NSSF Barred From Mandatory Deduction of Employees' Salaries

Job seekers queue for interviewers at an organisation in the past
Job seekers queue for interviewers at a Nakuru County government office on Tuesday, January 2021.
Nakuru County Government

Employment and Labour Relations Court, on Thursday, September 22, ended the National Social Security Fund (NSSF) monopoly in the country by declaring some of its requirements unconstitutional.

The court barred the social security fund from making mandatory deductions from workers' salaries, arguing that it had violated their labour rights.

While issuing the verdict, the court insisted that workers should have a right to pick a pension scheme without being obligated to contribute to the NSSF kitty.

NSSF deducts Ksh200 monthly from workers across the country, which it saves as part of their retirement benefits.

NSSF building in Nairobi's Upper Hill.
NSSF building in Nairobi's Upper Hill.

"Sections 20 of the NSSF Act No.45 of 2013 which makes it mandatory to register and contribute to the fund and oblige the petitioner's members (and other employees who have an adequate alternative pension or social security schemes) to join the pension or social security schemes operated by the 1st Respondent violates rights of employees and employers' free choice contrary to Article 49 of the Constitution and is hereby declared null and void," the court verdict read in part.

"An order of injunction is hereby issued prohibiting and restraining the respondents by themselves, their servants, agents, assigns or any person claiming through them or otherwise from demanding, compelling and or requiring mandatory registration, enrolment or listing of any employer or employee whether registered as a member of any retirement benefits scheme or not to register, enrol or list and contribute their earnings or any part thereof in terms of the NSSF Act No.45 of 2013," it added.

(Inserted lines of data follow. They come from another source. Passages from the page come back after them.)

Nucleotide Metabolism in an organism or community that the file does not name
Subsystem of SRR9220559.asm1 (Gibbons-Lab/2021_microbiome_course_data), a genome-scale metabolic model of an organism or community that the file does not name. It holds 47 reactions and 18 genes.
The model file names no subsystems; reactions are grouped by the subsystem or pathway that their identifiers have in BiGG, VMH, KEGG or MetaCyc.

reaction | equation | compartment | EC | gene rule | PMID
Adenylate kinase (Inorganic triphosphate) | AMP + Inorganic triphosphate <=> ADP + Diphosphate | cytosol | 2.7.4.3 | k141_40_100 | -
Adenylate kinase (Inorganic triphosphate) | AMP + Inorganic triphosphate <=> ADP + Diphosphate | cytosol | - | k141_40_100 | -
NCAIR synthetase and NCAIR mutase | 5-amino-1-(5-phospho-D-ribosyl)imidazole + ATP + Bicarbonate => 5-amino-1-(5-phospho-D-ribosyl)imidazole-4-carboxylate + ADP + H+ + Phosphate | cytosol | - | k141_155_31 and k141_155_32 | -
ATP pyridoxal 5'-phosphotransferase | ATP + Pyridoxamine => ADP + Pyridoxamine 5'-phosphate + H+ | cytosol | - | k141_34_93 | -
Carbamate kinase | ATP + CO2 + Ammonium => ADP + Carbamoyl phosphate + 2 H+ | cytosol | - | k141_141_11 | -
Aspartate carbamoyltransferase | L-Aspartate + Carbamoyl phosphate => N-Carbamoyl-L-aspartate + H+ + Phosphate | cytosol | - | k141_227_112 | -
DTTP cytidine 5'-phosphotransferase | Cytidine + DTTP <=> CMP + DTDP + H+ | cytosol | - | k141_34_62 | -
CTP synthase  NH3 | ATP + Ammonium + UTP => ADP + CTP + 2 H+ + Phosphate | cytosol | 6.3.4.2 | k141_210_2 | -
Cytidine kinase (ATP) | ATP + Cytidine => ADP + CMP + H+ | cytosol | - | k141_34_62 | -
Cytidine kinase (GTP) | Cytidine + GTP => CMP + GDP + H+ | cytosol | - | k141_34_62 | -
Cytidylate kinase (dCMP,dGTP) | Cytidine + DGTP <=> CMP + DGDP + H+ | cytosol | - | k141_34_62 | -
DATP cytidine 5'-phosphotransferase | Cytidine + DATP => CMP + DADP + H+ | cytosol | - | k141_34_62 | -
DATP uridine 5'-phosphotransferase | DATP + Uridine => DADP + UMP + H+ | cytosol | - | k141_34_62 | -
DCTP cytidine 5'-phosphotransferase | Cytidine + DCTP => CMP + DCDP + H+ | cytosol | - | k141_34_62 | -
DGTP uridine 5'-phosphotransferase | DGTP + Uridine => DGDP + UMP + H+ | cytosol | - | k141_34_62 | -
Dihydoorotic acid dehydrogenase NAD | (S)-Dihydroorotate + NAD+ => H+ + NADH + Orotate | cytosol | - | k141_18_37 | -
Deoxyribokinase | ATP + Deoxyribose => 2-Deoxy-D-ribose 5-phosphate + ADP + H+ | cytosol | - | k141_95_6 | -
DTTP uridine 5'-phosphotransferase | DTTP + Uridine => DTDP + UMP + H+ | cytosol | - | k141_34_62 | -
DUTP cytidine 5'-phosphotransferase | Cytidine + DUTP => CMP + DUDP + H+ | cytosol | - | k141_34_62 | -
DUTP diphosphatase | DUTP + H2O => DUMP + Diphosphate + H+ | cytosol | - | k141_145_48 | -
5'-nucleotidase (dUMP) | DUMP + H2O => Deoxyuridine + Phosphate | cytosol | - | k141_40_106 | -
Deoxyuridine phosphorylase | Deoxyuridine + Phosphate <=> 2-Deoxy-D-ribose 1-phosphate + Uracil | cytosol | - | k141_212_39 or k141_212_41 | -
Purine-nucleoside phosphorylase (Deoxyadenosine) | Deoxyadenosine + Phosphate <=> 2-Deoxy-D-ribose 1-phosphate + Adenine | cytosol | - | k141_212_41 | -
Purine-nucleoside phosphorylase (Deoxyguanosine) | Deoxyguanosine + Phosphate <=> 2-Deoxy-D-ribose 1-phosphate + Guanine | cytosol | - | k141_212_41 | -
Purine-nucleoside phosphorylase (Deoxyinosine) | Deoxyinosine + Phosphate <=> 2-Deoxy-D-ribose 1-phosphate + Hypoxanthine | cytosol | - | k141_212_41 | -
Purine-nucleoside phosphorylase (Inosine) | Inosine + Phosphate <=> Hypoxanthine + Alpha-D-Ribose 1-phosphate | cytosol | - | k141_212_41 | -
Purine-nucleoside phosphorylase (Adenosine) | Adenosine + Phosphate <=> Adenine + Alpha-D-Ribose 1-phosphate | cytosol | - | k141_212_41 | -
Purine-nucleoside phosphorylase (Xanthosine) | Phosphate + Xanthosine <=> Alpha-D-Ribose 1-phosphate + Xanthine | cytosol | - | k141_212_41 | -
Pyrimidine-nucleoside phosphorylase (cytosine) | Cytidine + Phosphate <=> Cytosine + Alpha-D-Ribose 1-phosphate | cytosol | - | k141_212_39 | -
DUTP uridine 5'-phosphotransferase | DUTP + Uridine => DUDP + UMP + H+ | cytosol | - | k141_34_62 | -
Glutamyl-tRNA synthetase | ATP + L-Glutamate + TRNA (Glu) => AMP + L-Glutamyl-tRNA(Glu) + Diphosphate | cytosol | - | k141_93_1 | -
5-Methylcytosine aminohydrolase | 5-Methylcytosine + H2O + H+ => Ammonium + Thymine | cytosol | 3.5.4.1 | k141_99_80 | -
Nucleoside triphosphate pyrophosphorylase (ditp) | DITP(4-) + H2O => DIMP C10H12N4O7P + Diphosphate + H+ | cytosol | - | k141_141_103 | -
Nucleoside triphosphate pyrophosphorylase (xtp) | H2O + XTP => Diphosphate + Xanthosine 5'-phosphate + H+ | cytosol | - | k141_141_103 | -
Nucleoside triphosphate pyrophosphorylase (dgtp) | DGTP + H2O => DGMP + Diphosphate + H+ | cytosol | - | k141_141_103 | -
Nucleoside triphosphate pyrophosphorylase (gtp) | GTP + H2O => GMP + Diphosphate + H+ | cytosol | - | k141_141_103 | -
Nucleoside triphosphate pyrophosphorylase (utp) | H2O + UTP => Diphosphate + UMP + H+ | cytosol | - | k141_141_103 | -
Nucleoside triphosphate pyrophosphorylase (itp) | H2O + ITP => IMP + Diphosphate + H+ | cytosol | - | k141_141_103 | -
Purine-nucleoside phosphorylase (Guanosine) | Guanosine + Phosphate => Guanine + Alpha-D-Ribose 1-phosphate | cytosol | - | k141_212_41 | -
Pyrimidine-nucleoside phosphorylase (uracil) | Phosphate + Uridine => Alpha-D-Ribose 1-phosphate + Uracil | cytosol | - | k141_212_39 | -
UTP cytidine 5'-phosphotransferase | Cytidine + UTP => CMP + UDP + H+ | cytosol | - | k141_34_62 | -
DCTP uridine 5'-phosphotransferase | DCTP + Uridine => DCDP + UMP + H+ | cytosol | - | k141_34_62 | -
UTP uridine 5'-phosphotransferase | Uridine + UTP => UDP + UMP + H+ | cytosol | - | k141_34_62 | -
Uridine kinase (ATP:Uridine) | ATP + Uridine => ADP + UMP + H+ | cytosol | - | k141_34_62 | -
Uridine kinase (GTP:Uridine) | GTP + Uridine => GDP + UMP + H+ | cytosol | - | k141_34_62 | -
Uridine kinase (ITP:Uridine) | ITP + Uridine => IDP + UMP + H+ | cytosol | - | k141_34_62 | -
ITP cytidine 5'-phosphotransferase | Cytidine + ITP => CMP + IDP + H+ | cytosol | - | k141_18_2 | -

Genes: k141_40_100, k141_155_31, k141_155_32, k141_227_112, k141_34_93, k141_141_11, k141_34_62, k141_210_2, k141_18_37, k141_95_6, k141_212_39, k141_212_41, k141_145_48, k141_93_1, k141_99_80, k141_40_106, k141_141_103, k141_18_2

Further, the Employment and Labour Relations Court deduced that sections of the law that gave NSSF a monopoly in the market were unconstitutional. 

The directive sought to give both workers and employees free will to register for the retirement saving scheme of their choice.

Following the ruling that trimmed its mandate, the social security fund maintained that it was established in line with labour laws and thus vowed to challenge the ruling at the Court of Appeal.

This comes just days after High Court judges Justices Mathews Nduma, Hellen Wasilwa, and Monica Mbaru quashed a new directive which sought to increase the monthly contributions to Ksh2,068.

The move was aimed at helping NSSF build a bigger retirement poll by increasing workers' monthly deductions tenfolds.

President William Ruto had hinted at reforming the sector to allow workers to increase their contribution. 

Speaking during a parliamentary meeting with Kenya Kwanza leaders in Naivasha on Friday, September 16, Ruto indicated that the country's social security scheme was lagging

President William Ruto , his Deputy Rigathi Gachagua and other Kenya Kwanza leaders during a parliamentary group meeting on September 17, 2022.
President William Ruto, his Deputy Rigathi Gachagua and other Kenya Kwanza leaders during a parliamentary group meeting on September 17, 2022.
William Ruto

"Today you will not believe that we are among the least pensions scheme on the continent. When you look at Tanzania, they have a better pensions scheme yet we have a better economy and likewise Uganda too," he stated.

"We have to rejig and see the way forward, the people from our professionals will be here tomorrow with those from NSSF to take us through what we have to do," he added.